Given records
++++++++

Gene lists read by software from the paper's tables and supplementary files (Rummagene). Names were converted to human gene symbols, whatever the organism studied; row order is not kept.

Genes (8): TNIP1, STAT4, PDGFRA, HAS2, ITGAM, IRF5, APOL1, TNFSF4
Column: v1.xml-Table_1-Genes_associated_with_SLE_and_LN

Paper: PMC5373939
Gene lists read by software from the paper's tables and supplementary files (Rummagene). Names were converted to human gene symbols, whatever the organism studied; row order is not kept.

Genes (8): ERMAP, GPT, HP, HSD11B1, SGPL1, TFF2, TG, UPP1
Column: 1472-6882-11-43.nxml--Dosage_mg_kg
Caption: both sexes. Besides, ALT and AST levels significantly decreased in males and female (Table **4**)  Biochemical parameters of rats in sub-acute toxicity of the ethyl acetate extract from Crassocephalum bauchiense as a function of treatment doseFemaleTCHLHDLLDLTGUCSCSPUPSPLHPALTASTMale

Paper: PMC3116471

++++++++

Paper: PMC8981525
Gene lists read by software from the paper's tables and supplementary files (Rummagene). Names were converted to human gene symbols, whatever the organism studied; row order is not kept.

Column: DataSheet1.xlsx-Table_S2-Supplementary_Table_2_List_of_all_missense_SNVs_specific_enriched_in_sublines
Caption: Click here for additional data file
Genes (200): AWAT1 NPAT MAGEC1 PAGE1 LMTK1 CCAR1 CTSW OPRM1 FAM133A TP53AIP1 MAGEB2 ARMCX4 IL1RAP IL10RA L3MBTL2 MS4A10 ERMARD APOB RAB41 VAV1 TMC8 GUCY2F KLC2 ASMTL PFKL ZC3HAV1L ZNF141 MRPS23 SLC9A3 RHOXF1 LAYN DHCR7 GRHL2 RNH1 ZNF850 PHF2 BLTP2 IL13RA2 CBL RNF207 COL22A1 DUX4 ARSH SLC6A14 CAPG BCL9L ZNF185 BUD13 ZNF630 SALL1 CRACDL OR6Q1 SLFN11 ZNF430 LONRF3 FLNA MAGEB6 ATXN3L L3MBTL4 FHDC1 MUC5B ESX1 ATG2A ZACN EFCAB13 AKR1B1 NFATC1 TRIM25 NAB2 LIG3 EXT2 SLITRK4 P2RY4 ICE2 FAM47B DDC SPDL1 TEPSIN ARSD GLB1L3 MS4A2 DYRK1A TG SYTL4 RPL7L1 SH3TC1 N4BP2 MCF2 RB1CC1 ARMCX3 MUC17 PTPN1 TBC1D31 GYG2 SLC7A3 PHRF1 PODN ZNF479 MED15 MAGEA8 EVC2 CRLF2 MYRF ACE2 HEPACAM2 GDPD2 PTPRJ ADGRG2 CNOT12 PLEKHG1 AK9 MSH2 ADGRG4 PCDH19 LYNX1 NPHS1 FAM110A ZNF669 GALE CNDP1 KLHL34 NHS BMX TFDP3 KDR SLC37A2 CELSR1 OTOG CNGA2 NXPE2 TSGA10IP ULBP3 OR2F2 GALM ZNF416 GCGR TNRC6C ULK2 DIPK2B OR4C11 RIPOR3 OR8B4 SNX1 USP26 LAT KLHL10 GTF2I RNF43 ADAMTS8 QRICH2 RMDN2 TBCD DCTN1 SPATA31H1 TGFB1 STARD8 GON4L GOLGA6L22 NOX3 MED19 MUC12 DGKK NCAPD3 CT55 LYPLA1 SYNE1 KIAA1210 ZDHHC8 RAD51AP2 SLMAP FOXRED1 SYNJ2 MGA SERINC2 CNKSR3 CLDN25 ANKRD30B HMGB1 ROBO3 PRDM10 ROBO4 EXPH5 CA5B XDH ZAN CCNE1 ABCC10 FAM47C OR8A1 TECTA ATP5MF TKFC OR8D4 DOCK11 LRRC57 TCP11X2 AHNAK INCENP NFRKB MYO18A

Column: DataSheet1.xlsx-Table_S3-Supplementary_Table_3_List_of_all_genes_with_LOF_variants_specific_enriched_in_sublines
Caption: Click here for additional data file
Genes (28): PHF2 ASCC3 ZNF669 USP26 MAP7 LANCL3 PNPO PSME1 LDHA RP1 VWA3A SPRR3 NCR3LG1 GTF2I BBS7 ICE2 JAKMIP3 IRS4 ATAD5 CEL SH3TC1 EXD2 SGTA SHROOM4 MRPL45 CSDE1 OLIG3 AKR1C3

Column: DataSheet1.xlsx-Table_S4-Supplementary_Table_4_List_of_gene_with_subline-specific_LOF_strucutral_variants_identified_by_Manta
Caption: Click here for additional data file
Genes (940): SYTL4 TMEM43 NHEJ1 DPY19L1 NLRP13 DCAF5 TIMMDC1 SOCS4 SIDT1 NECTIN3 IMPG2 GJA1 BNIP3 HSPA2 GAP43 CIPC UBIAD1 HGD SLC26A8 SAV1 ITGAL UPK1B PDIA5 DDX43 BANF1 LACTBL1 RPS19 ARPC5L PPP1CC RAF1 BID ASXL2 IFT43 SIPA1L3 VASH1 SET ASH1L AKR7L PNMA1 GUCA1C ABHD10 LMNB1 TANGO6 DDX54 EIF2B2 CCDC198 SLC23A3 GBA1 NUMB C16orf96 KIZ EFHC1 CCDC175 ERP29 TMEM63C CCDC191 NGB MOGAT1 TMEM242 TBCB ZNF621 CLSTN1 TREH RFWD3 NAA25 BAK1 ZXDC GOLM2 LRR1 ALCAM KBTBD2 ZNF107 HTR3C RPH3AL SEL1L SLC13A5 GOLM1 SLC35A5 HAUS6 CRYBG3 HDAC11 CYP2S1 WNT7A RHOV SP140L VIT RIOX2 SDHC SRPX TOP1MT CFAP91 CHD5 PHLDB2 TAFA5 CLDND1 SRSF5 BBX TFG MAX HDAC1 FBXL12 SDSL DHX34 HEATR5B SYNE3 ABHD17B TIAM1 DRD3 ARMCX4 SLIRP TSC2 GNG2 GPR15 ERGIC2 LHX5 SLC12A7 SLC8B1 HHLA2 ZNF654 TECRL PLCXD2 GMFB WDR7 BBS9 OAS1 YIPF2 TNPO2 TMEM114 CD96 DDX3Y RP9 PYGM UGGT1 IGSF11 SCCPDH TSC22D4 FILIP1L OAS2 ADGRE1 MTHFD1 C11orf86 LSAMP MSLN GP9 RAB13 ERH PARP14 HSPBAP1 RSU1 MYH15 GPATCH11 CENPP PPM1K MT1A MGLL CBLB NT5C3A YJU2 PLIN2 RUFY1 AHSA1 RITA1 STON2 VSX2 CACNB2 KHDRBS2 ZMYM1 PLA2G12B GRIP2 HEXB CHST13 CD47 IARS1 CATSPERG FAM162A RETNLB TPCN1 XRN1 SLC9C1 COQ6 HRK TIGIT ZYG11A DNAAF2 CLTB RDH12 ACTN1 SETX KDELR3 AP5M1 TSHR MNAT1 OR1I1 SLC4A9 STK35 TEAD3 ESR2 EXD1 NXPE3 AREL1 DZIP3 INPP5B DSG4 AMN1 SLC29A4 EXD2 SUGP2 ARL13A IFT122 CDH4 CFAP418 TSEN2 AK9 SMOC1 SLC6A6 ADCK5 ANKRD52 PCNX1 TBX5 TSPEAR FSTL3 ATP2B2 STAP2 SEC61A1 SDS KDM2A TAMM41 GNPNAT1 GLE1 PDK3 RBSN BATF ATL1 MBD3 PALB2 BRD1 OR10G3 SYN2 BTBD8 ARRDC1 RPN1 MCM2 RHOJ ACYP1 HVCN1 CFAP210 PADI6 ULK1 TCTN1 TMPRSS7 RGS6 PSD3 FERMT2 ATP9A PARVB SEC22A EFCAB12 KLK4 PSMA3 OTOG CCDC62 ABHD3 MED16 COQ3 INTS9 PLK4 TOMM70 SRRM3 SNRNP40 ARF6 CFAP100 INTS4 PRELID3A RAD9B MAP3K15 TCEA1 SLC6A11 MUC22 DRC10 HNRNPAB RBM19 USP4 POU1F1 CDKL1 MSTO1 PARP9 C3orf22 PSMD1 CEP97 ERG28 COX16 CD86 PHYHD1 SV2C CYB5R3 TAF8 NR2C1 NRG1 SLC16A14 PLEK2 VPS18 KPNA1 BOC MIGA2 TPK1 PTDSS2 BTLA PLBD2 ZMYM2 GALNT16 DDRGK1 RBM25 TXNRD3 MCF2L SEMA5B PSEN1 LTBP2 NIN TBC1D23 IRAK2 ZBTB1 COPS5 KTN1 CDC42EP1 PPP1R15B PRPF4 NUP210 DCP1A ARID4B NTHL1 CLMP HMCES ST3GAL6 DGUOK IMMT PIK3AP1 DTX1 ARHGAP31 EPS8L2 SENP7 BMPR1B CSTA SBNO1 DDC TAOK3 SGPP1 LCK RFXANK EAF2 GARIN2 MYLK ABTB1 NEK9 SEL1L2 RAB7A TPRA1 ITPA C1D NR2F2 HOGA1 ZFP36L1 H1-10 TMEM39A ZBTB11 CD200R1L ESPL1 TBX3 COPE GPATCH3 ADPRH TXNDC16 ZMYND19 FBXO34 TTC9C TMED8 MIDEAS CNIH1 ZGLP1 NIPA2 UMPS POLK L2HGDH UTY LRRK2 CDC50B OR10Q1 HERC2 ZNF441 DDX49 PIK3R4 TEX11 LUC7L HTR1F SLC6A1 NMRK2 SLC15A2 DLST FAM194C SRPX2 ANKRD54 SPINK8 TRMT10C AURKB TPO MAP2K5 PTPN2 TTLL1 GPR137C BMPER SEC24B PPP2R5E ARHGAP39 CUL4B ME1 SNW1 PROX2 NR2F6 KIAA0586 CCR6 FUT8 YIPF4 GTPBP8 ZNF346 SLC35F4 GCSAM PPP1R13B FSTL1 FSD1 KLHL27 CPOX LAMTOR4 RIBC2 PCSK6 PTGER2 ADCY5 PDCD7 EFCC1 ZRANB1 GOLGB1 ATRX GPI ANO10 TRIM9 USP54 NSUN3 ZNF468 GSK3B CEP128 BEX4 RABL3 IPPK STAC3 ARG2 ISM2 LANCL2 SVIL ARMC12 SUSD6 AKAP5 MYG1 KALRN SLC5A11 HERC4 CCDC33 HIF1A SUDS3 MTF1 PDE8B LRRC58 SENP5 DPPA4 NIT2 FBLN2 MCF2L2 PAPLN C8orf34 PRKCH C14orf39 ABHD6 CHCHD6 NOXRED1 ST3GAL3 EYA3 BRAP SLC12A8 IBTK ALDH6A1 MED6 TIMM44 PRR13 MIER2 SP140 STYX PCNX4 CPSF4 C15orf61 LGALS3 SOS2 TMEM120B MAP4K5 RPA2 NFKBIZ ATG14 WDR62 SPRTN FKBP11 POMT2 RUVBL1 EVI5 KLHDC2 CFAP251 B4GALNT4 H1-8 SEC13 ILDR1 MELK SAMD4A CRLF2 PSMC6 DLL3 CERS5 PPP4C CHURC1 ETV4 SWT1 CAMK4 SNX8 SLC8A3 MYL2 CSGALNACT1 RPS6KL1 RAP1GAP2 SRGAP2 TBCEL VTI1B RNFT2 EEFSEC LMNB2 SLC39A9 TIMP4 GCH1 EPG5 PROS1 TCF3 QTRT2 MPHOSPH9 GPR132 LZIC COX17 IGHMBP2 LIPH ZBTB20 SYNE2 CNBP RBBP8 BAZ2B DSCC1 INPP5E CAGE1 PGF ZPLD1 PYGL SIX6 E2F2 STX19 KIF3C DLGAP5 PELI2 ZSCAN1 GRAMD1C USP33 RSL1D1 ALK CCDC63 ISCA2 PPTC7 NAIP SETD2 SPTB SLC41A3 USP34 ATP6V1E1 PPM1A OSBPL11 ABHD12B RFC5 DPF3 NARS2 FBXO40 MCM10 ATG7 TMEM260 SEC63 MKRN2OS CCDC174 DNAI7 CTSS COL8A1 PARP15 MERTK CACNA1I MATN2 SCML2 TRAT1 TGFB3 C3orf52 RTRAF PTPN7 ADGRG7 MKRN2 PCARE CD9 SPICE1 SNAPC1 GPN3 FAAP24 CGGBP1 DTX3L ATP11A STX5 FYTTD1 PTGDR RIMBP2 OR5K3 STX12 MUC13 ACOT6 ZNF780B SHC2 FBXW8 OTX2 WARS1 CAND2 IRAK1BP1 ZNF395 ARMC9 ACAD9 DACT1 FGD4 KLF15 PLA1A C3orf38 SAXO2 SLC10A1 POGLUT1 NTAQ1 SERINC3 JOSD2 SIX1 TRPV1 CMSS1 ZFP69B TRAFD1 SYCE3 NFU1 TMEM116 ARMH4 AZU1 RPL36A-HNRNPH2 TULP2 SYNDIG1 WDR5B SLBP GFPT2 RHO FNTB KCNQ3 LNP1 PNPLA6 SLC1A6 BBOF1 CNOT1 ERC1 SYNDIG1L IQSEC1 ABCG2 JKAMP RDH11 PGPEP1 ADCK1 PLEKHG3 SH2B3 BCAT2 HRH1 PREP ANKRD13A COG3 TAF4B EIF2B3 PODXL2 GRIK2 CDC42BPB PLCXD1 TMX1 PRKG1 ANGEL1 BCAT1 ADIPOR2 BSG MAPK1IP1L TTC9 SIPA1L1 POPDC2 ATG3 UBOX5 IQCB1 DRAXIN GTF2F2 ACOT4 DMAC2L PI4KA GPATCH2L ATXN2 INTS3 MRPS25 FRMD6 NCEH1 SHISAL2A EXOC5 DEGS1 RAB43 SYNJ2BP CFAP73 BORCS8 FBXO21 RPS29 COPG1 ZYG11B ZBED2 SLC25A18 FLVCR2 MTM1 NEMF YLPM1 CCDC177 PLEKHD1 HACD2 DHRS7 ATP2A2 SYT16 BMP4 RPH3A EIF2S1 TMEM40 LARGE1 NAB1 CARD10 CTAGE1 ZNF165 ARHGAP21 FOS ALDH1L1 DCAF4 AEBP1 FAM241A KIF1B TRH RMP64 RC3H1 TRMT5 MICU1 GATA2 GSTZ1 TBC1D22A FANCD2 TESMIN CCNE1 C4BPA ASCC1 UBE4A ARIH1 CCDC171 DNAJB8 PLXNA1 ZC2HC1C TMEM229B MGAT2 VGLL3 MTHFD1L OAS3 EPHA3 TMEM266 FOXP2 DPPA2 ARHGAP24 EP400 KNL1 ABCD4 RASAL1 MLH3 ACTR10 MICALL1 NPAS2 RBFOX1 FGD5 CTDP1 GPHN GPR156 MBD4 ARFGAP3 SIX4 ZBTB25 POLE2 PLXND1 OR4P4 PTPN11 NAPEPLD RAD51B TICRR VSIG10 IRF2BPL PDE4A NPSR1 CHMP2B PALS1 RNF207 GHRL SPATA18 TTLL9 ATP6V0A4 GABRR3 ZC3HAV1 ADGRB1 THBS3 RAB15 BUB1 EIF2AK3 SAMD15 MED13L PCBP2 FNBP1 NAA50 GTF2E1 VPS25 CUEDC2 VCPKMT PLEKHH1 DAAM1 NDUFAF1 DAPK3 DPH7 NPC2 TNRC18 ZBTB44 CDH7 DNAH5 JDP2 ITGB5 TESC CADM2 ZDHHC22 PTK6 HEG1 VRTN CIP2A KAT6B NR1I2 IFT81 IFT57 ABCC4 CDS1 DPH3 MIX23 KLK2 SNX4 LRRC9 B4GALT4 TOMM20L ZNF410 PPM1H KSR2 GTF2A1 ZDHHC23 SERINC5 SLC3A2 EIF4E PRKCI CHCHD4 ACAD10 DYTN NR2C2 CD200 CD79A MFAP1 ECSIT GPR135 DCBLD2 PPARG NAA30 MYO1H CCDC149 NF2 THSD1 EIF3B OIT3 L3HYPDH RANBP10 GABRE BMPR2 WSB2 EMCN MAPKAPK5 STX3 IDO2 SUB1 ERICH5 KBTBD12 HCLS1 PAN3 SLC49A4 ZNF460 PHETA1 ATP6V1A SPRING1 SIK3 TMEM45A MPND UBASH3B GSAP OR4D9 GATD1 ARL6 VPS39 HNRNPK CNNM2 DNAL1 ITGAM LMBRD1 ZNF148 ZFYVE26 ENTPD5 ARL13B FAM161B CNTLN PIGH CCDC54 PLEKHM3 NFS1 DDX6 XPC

++++++++

Within the listing above, give again exactly every line from the line with "Column: 1472-6882-11-43.nxml--Dosage_mg_kg" through the line with "Paper: PMC3116471", both included, and no other line.

Your solution
Column: 1472-6882-11-43.nxml--Dosage_mg_kg
Caption: both sexes. Besides, ALT and AST levels significantly decreased in males and female (Table **4**)  Biochemical parameters of rats in sub-acute toxicity of the ethyl acetate extract from Crassocephalum bauchiense as a function of treatment doseFemaleTCHLHDLLDLTGUCSCSPUPSPLHPALTASTMale

Paper: PMC3116471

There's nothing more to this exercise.